Monday, July 5, 2010

The 51st State and the 4th of July

Many people ask me about the culture in Prishtina. While I cannot speak for the greater Kosovo area, I can give you a glimpse into life here:

On any given weekday, you can walk down the main boulevard to see plastic seals, gummy balls, and corn being sold to young mothers in flashy clothing holding finicky two year olds. Young tween girls flock arm in arm in excessive amounts of what looks like Limited Too pink gear. Boys in embroidered jeans and high maintenance hair styles stare at me. Women who look like Ke$ha trip in high heels. Many people sip tasty macchiatos in outdoor cafes, while young professionals from around the world carry backpacks and speak loudly in English. Kosovo is a poor country, judging by the high numbers of brand new Mercedes Benz SUVs, BMWs, and even VWs. Store fronts boast "AMERICAN CLOTHES" and "VICTORY FASHIONS" with flashy made up women as models. Streets are cracking and old buildings in the center of the city still stand. Inserted in the cracks are pieces of American capitalism gone a little haywire.

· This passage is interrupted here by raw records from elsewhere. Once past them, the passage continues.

regulation of tumor necrosis factor production
Homo sapiens, Harmonizome dataset GO Biological Process Annotations

Any process that modulates the frequency, rate, or extent of tumor necrosis factor production. (Gene Ontology, GO_0032680)

Link: http://amigo.geneontology.org/amigo/term/GO:0032680
Set type: biological process
Association: gene-biological process associations from curated gene annotations
Measurement: association by literature curation

Genes (81):
ACP5 ADIPOQ ANGPT1 ARFGEF2 ARHGEF2 ARRB2 AXL AZU1 BCL3 BPI C5AR2 CACTIN CARD9 CCL19 CCL2 CCL3 CCR2 CD14 CD2 CD34 CD36 CIDEA CLU FADD FCER1G
FOXP1 FOXP3 GAS6 GHRL GHSR GSTP1 HLA-E HSF1 HSPB1 IFNG IL10 IL12B IL23A IRAK3 ISL1 JAK2 LBP LILRB1 LTF MAPKAPK2 MAVS MC1R NFATC4 NFKBIL1 NLRC3
NOD1 NOD2 ORM1 PF4 PIK3R1 POMC PYCARD RARA RIPK1 RIPK2 SASH3 SELENOS SPON2 TBC1D23 THBS1 TICAM1 TIRAP TLR1 TLR2 TLR3 TLR4 TLR9 TNFAIP3 TNFRSF1A TNFRSF8
TRIM27 TSPO TWIST1 TWIST2 ZC3H12A ZFP36
GO term: quinolinate catabolic process
Species: Xenopus tropicalis
Database: Gene Ontology annotations
Description: The chemical reactions and pathways resulting in the breakdown of quinolinate, the anion of quinolinic acid, also known as 2,3-pyridinedicarboxylic acid.
Identifier: GO:0034213
Synonyms: quinolinate breakdown; quinolinate catabolism; quinolinate degradation
Parent terms: is a dicarboxylic acid catabolic process; is a quinolinate metabolic process; is a pyridine-containing compound catabolic process
Aspect: biological process
Evidence codes: IBA biological aspect of ancestor

Genes annotated directly (1):
- qprt (quinolinate phosphoribosyltransferase): involved in, IBA
- mrps-14: (RNAi) WBPaper00006395; (RNAi) WBPaper00024497; (RNAi) WBPaper00029258
- vha-14: (RNAi) WBPaper00024497
- lpd-5: (RNAi) WBPaper00004402; (RNAi) WBPaper00006395
- E03H4.8: (RNAi) WBPaper00006395
- snr-1: (RNAi) WBPaper00024497; (RNAi) WBPaper00029258
- rps-13 (Small ribosomal subunit protein uS15): (RNAi) WBPaper00006395; (RNAi) WBPaper00024497
- ptr-25: (RNAi) WBPaper00024497
- bet-1: (RNAi) WBPaper00024497; (RNAi) WBPaper00029258
- krr-1: (RNAi) WBPaper00006395
- mrpl-37: (RNAi) WBPaper00006395; (RNAi) WBPaper00029258
- R07E5.19 (Vacuolar ATPase assembly integral membrane protein VMA21 homolog): (RNAi) WBPaper00004651
- T23G7.2: (allele) WBPaper00038168
- tppp-1: (RNAi) WBPaper00024497
- vps-32.1: (RNAi) WBPaper00006395
- sars-1: (RNAi) WBPaper00006395; (RNAi) WBPaper00024497
- T09A5.5: (RNAi) WBPaper00005654; (RNAi) WBPaper00006395
- rps-17: (RNAi) WBPaper00006395; (RNAi) WBPaper00024497; (RNAi) WBPaper00029258; 1 more
- H06I04.3 (Putative rRNA methyltransferase;rRNA methyltransferase): (RNAi) WBPaper00004651; (RNAi) WBPaper00006395
- nhr-40: (RNAi) WBPaper00028428
- arch-1: (RNAi) WBPaper00031057
- rsp-8 (RNA-binding protein;RRM domain-containing protein): (RNAi) WBPaper00004403; (RNAi) WBPaper00029258
- C56A3.8: (RNAi) WBPaper00029258
- emb-25: (allele) WB:WBVar00145378
- F09E10.5: (RNAi) WBPaper00029258
- F29A7.6: (RNAi) WBPaper00006395
- his-15: (RNAi) WBPaper00026769; (RNAi) WBPaper00040559
- unc-59: (RNAi) WBPaper00029258
- ina-1: (allele) WBPaper00032026
- Y75B8A.7 (U3 small nucleolar ribonucleoprotein MPP10): (RNAi) WBPaper00006395
- vha-16: (RNAi) WBPaper00024497
- F56A11.14: (allele) WBPaper00005631
- cir-1: (allele) WBPaper00036278; (RNAi) WBPaper00004402; (RNAi) WBPaper00029258
- tat-4: (RNAi) WBPaper00029258
- stl-1: (RNAi) WBPaper00029258
- dsh-1: (RNAi) WBPaper00026633
- skr-17: (RNAi) WBPaper00029258
- ndub-11: (RNAi) WBPaper00024497
- pbs-1 (Proteasome subunit beta): (RNAi) WBPaper00006395
- orc-1: (RNAi) WBPaper00029258
- tsp-15: (RNAi) WBPaper00024872
- his-37: (RNAi) WBPaper00029258
- taf-4 (Transcription initiation factor TFIID subunit 4): (RNAi) WBPaper00006395
- mcm-2 (DNA replication licensing factor MCM2): (RNAi) WBPaper00031057
- elc-1 (Elongin-C): (RNAi) WBPaper00006395
- F10E9.4: (RNAi) WBPaper00006395
- lelo-2: (RNAi) WBPaper00006395
- mag-1: (RNAi) WBPaper00006395; (RNAi) WBPaper00024497; (RNAi) WBPaper00029258
- dtmk-1: (RNAi) WBPaper00029258
- spp-5: (RNAi) WBPaper00004651
- ech-6: (RNAi) WBPaper00006395
- mesp-1: (RNAi) WBPaper00005599
- sec-5: (allele) WBPaper00027057
- B0412.7: (RNAi) WBPaper00006395; (RNAi) WBPaper00040559
- stt-3: (RNAi) WBPaper00006395
- F25H2.12: (RNAi) WBPaper00029258
- ifd-2: (RNAi) WBPaper00024590
- let-78: (allele) WBPaper00000427
- F59E12.17: (RNAi) WBPaper00024497
- wdr-46: (RNAi) WBPaper00005486
- pxl-1: (RNAi) WBPaper00004403; (RNAi) WBPaper00006395
- dpy-17: (RNAi) WBPaper00029258
- acn-1: (RNAi) WBPaper00006395
- ubc-1: (RNAi) WBPaper00024497; (RNAi) WBPaper00029258
- F23H12.5 (Flocculation protein FLO11): (RNAi) WBPaper00004651
- ogdh-1: (RNAi) WBPaper00006395
- dyn-1: (RNAi) WBPaper00006395; (RNAi) WBPaper00024497
IRF3 (interferon regulatory factor 3)
Homo sapiens, ChEA3 tissue library, hematopoietic

Content: genes co-expressed with the factor in samples of this tissue

Co-expressed genes (300):
LHPP, ARHGEF1, VN1R51P, TMEM201, TUBB3P2, RP11-132E11.3, RP11-157L3.3, RP5-1004I9.2, AP002530.2, RP11-536C10.5, RP11-59E19.3, RP3-455E7.1, CCDC78, RP5-1051D14.2, SNRNP70, GOLGA2P3Y, RP11-289A15.1, RPL23AP90, OR7A1P, LENG8, SLC38A10, PARP10, CFAP144P2, ARHGAP45, GCSHP4,
KRT27, STAT6, TMEM259, SPPL2B, OR5D14, ANAPC2, RP11-102M11.1, ZYG11AP1, CYBC1, FOXB2, TYK2, LRCH4, HDAC10, CLCN7, SPRR1A, TP53I13, PPP1R12C, ZMIZ2, RPL13AP17, PLB1, ARHGAP4, RNF19BPY, KIFC2, MLLT6, FMO5,
NEURL4, RANP7, ACADVL, TMEM51, RP4-816N1.8, SUN2, SH2B1, USF2, MAPK8IP3, RGL2, ABHD17A, ACAP3, DPP7, KIAA2013, CARD9, CNN2P3, TELO2, INPPL1, INO80E, RASGRP2, CBLN2, NOP53, TSC22D4, TBC1D10C, PPP1R9B,
GSDMD, TLE5, TUBGCP6, ZNF316, CCDC88B, LMF2, GPT2, OR5AP1P, MYO15B, PFKL, ABCA7, GMIP, ST3GAL6, RASAL3, ZDHHC8, SYMPK, SYTL1, SIPA1, AC138969.4, TEPSIN, PBXIP1, NDOR1, CICP14, CSK, ATP13A1,
DGKZ, CLASRP, CORO1B, NUMA1, LIMD2, EPYC, SBF1, PITPNM1, CTB-60B18.10, WDR81, RHOT2, PKN1, ATG16L2, CORO1A, RAB40C, AP5Z1, POU5F1P3, MTND1P36, GRK2, USP20, PPP6R1, AC004911.2, FAM53B, PLXNB2, RAPGEF1,
SH3BP1, RGS14, MIB2, TCIRG1, CAPN15, WDTC1, RP11-490P13.2, TBC1D9B, U2AF2, CYBA, DDX39B, PNPLA2, MAN2C1, INTS1, PNPLA6, ATF6B, CYTH1, BAG6, BTBD2, PIEZO1, AKT1, CAPN1, ARHGAP33, TMC6, DPP9,
SEPTIN9, MAP3K11, ARAP1, KCNAB2, PILRB, ARHGEF18, GIGYF1, PRR12, SLC75A1, DCAF15, KRT18P58, CGB3, SFXN3, FLII, BAX, ASB9P1, CSPG4P3Y, PBX2, TNK2, CARS2, SH3GLB2, MGAT4B, MYO18A, CSPG4P4Y, UNC93B1,
PLCB2, DNM2, IZUMO4, KLK10, SUPT5H, P2RX2, PLXND1, TMEM102, MTCYBP8, ARFGAP1, GREP1, IQSEC3P1, SLC2A4RG, RP5-1108M17.5, AMDHD2, GSK3A, UMOD, USP19, DBNL, WASH5P, EHBP1L1, OSBPL5, PRAMEF8, IL22RA1, TLR9,
HGS, CEP131, CCT8L2, RAB5CP2, SUGP2, AC002069.6, CH17-118O6.4, RP11-31H15.2, RP11-263F14.3, NKX1-1, NMNAT1P5, YR211F11.2, DNAJB2, SPRR4, GAST, FRG2LP, CHPF2, HLA-B, ASS1P7, AC097463.1, OR4X1, CIRBP, RP11-536P16.4, RFPL4AP1, DOK2,
SPMAP2, BAHCC1, IGLVVI-25-1, GAS2L1P1, RP11-54P19.1, OR51A2, HLA-A, OR2V2, ABHD16B, MEMO1P4, BCL9P1, ELSPBP1, RP11-536P16.8, RP1-215K18.4, FAM187B, GPR15LG, GCNT1P4, RP1-154J13.3, RP11-21I4.2, ELOA3BP, DUXAP6, ACIN1, MYO1G, GPR6, OSBPL9P4,
COX6B1P6, OR2H4P, NELFB, FOXN3P1, FBRSL1, SPNS3, MROH2B, OPN4, RP11-146E13.5, RP4-583P15.15, OR6V1, HMG20B, IER2, OR2J2, OR51F5P, NUP210, AKR1C4, REXO1, OS9, CSAG4, RP11-598O8.1, ACAP1, JMJD7-PLA2G4B, CTSZ, ADAM24P,
HSD3BP5, RP11-1379J22.7, OR52J2P, RCSD1, FBXW5, SRRM2, NEUROD6, UBE2MP1, NIPSNAP1, RNF166, MAN2B1, CIC, PPP6R2, RP11-402P6.3, RP11-402P6.4, OR2L3, SLC12A9, SGSM3, OR10D1P, ZBTB7B, APCS, CSNK1G2, P2RY4, RP11-958N24.1, TRAPPC14
Organism: Homo sapiens
Source: ChEA3 tissue library, urinary
Content: genes co-expressed with the factor in samples of this tissue

Co-expressed genes (300):
PIP5K1A, OBI1, EXOSC10, SMG5, RCC1, AGK, POLR1E, CTPS1, GOLGA8H, NCAPD2, MSTO1, CHD1L, PRMT5, DAP3, POLR2B, NEMP1, CDK2, CEP85, IPO5, BMS1, DTL, NUP205, PLK4, RRM1, ODAD2,
TOPBP1, MSTO2P, USP13, KDM4D, CCT3, ORC1, CCNF, POLR3C, NEIL3, TDRKH, IARS1, RAD54L, TAF5L, CCNA2, HSPA14, ZWINT, C5orf34, TBCE, TIMELESS, LA16C-60H5.7, ULK4P3, CAD, NUP153, PA2G4, BORA,
EIF2S3, DCLRE1A, KDM4A, DCLRE1B, ZNF629, SLC6A15, RFC5, TTC4, POLR1B, DEPDC1, WARS2, NCAPG, CDCA7, SMARCAL1, CDC7, ESX1, RAET1K, CSTF2T, MCM2, HMGN4, ADO, RUMY4, PRDM13, RUMY2, OCRL,
KIF20A, MKX, FOXM1, MCM6, FSD1, NOP14, TAF4B, WDR77, TMEM74, NCAPH, RP11-345F18.1, FMN2, MCM5, NUP188, TARS1, RAVER2, GTF3C2, MRPS27, PLAAT1, DARS2, RACGAP1, CARHSP1, UBQLN4, POU4F1, ELOVL2,
SLC10A4, MTHFD1L, NDC1, CKAP2, CHTOP, RCC2, EPRS1, API5, NCAPG2, XPOT, DDX21, TARS2, ELOA, TUBA1B, RP11-423H2.1, PI4KB, WDCP, HLTF, PRC1, SSRP1, CCNB1, IL12A, BUB1, CIP2A, HAUS6,
MASTL, GEMIN5, LARS1, RP11-381E24.1, CENPN, MYBL2, INTS7, EXO1, LIN9, PAX6, ERCC2, CDC25A, NCAPD3, IQGAP3, NOP2, GALNT13, UCK2, PAICS, KIF2C, YARS1, SUSD5, NBEAP3, MAD2L1, ILF2, PARP1,
SV2A, STIL, RFC4, EDC4, LHX8, PKN3, TCOF1, IMPDH2, CKAP5, TUBGCP3, ZC3HC1, NKX3-2, SF3A3, NUP133, DDX12P, TTK, CAND2, ARHGAP11A, FAM86DP, ORC3, HMMR, CDC123, RPA2, MAP7D3, TYMS,
NUDT5, PRIM1, NUS1, HEATR1, GTF2H2C, GNB4, C4orf46, GLE1, IPO7, SPDL1, HNRNPA1P16, NOB1, HEATR3, RUMY3, RAB39A, DDX20, ZNF239, HDAC3, FEN1, SMC4, SASS6, KCNJ4, GFOD3P, UHRF1, ANKRD19P,
FKBP4, MAZ, CTD-2116N17.1, MRPS2, NOL10, NUF2, SNX18P7, BBS7, CDKN2C, RACK1, IQCB1, MCMBP, BUB1B, RPRD1A, UBR7, RFLNA, ATF4, WDHD1, DLX1, MTHFD1, FDPS, TROAP, RUMY1, SCML2, CDC45,
SMIM10, CHAF1A, ANKRD18EP, MCM10, ZKSCAN2, ALG1L13P, AMMECR1L, LARS2, LMNB1, ANO5, RP11-22B23.1, CDC23, GOLGA8VP, SGO1, ERCC3, ELP1, MRPL9, PPP1R8, RRN3, NKRF, CDC25C, CKAP2L, KATNB1, GPR180, CPOX,
PPAT, LRIG1, CCT5, IARS2, DESI2, WDR5, TTLL4, ALG10, VGLL2, CDCA8, RNF40, ULBP3, RHOQP1, SNRNP40, PSRC1, MARS1, GAPDHS, USP1, DNMT1, ACLY, FANCI, ABCF2, IQCC, CSE1L, TRIP13,
PPA1, CS, KNSTRN, ABCE1, ZSCAN32, SUV39H1, ZMYM4, CENPE, LMNB2, USP10, DHX9, CENPI, MTX1, USP39, ZNF79, DHFR, SAE1, HNRNPA1L2, ENHO, LBR, ADSL, AC004381.6, MCM3, CKS1B, DDIAS

Transcription factor: RFX5 (regulatory factor X5)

Despite being a generally poor country, everyone is decked out in many accessories that begs a sort of western acceptance. As one Albanian joked with me, "We albanians are minorities here. Everyone is either a foreigner or wants to be one."

This is accurate. On the 4th of July, I celebrated with hundreds of other Kosovars, listening to local artists on a main stage that had an American flag waving proudly, with the words "Hello America" on a poster with the statue of liberty behind the stage. Everyone stood back as camera crews took up the closest spots to the stage (a good 15ft by 15 foot square). The broadcast was certainly for someone else. I had "Enchiladas ala bil clinton" at the "Route 66" cafe. There were fireworks and celebrations. Even the Canadians, Dutch, and Swedish Ex-pats were celebrating.

On a banner nearby, there flew the Albanian flag, the American flag, the Kosovar flag, the British flag, and the Italian flag. Another building was waving the Swedish flag. Viennese chocolates are sold in grocery stores and Turkish Borek and Doner is everywhere. Don't forget the mosques and the ladies in hijab. Like any good European country, Kosovo too is trying to ban the veil--though protests fueled with 1000s of Muslim veiled women, men in beards, and foreign money take to the streets.

Where is Kosovo? Where is the "culture"? Call it what you will, but in many ways, it is a bit of a mini capitalist Epcot center, where the culture is an amalgamation of cultures, dollars, and music tastes.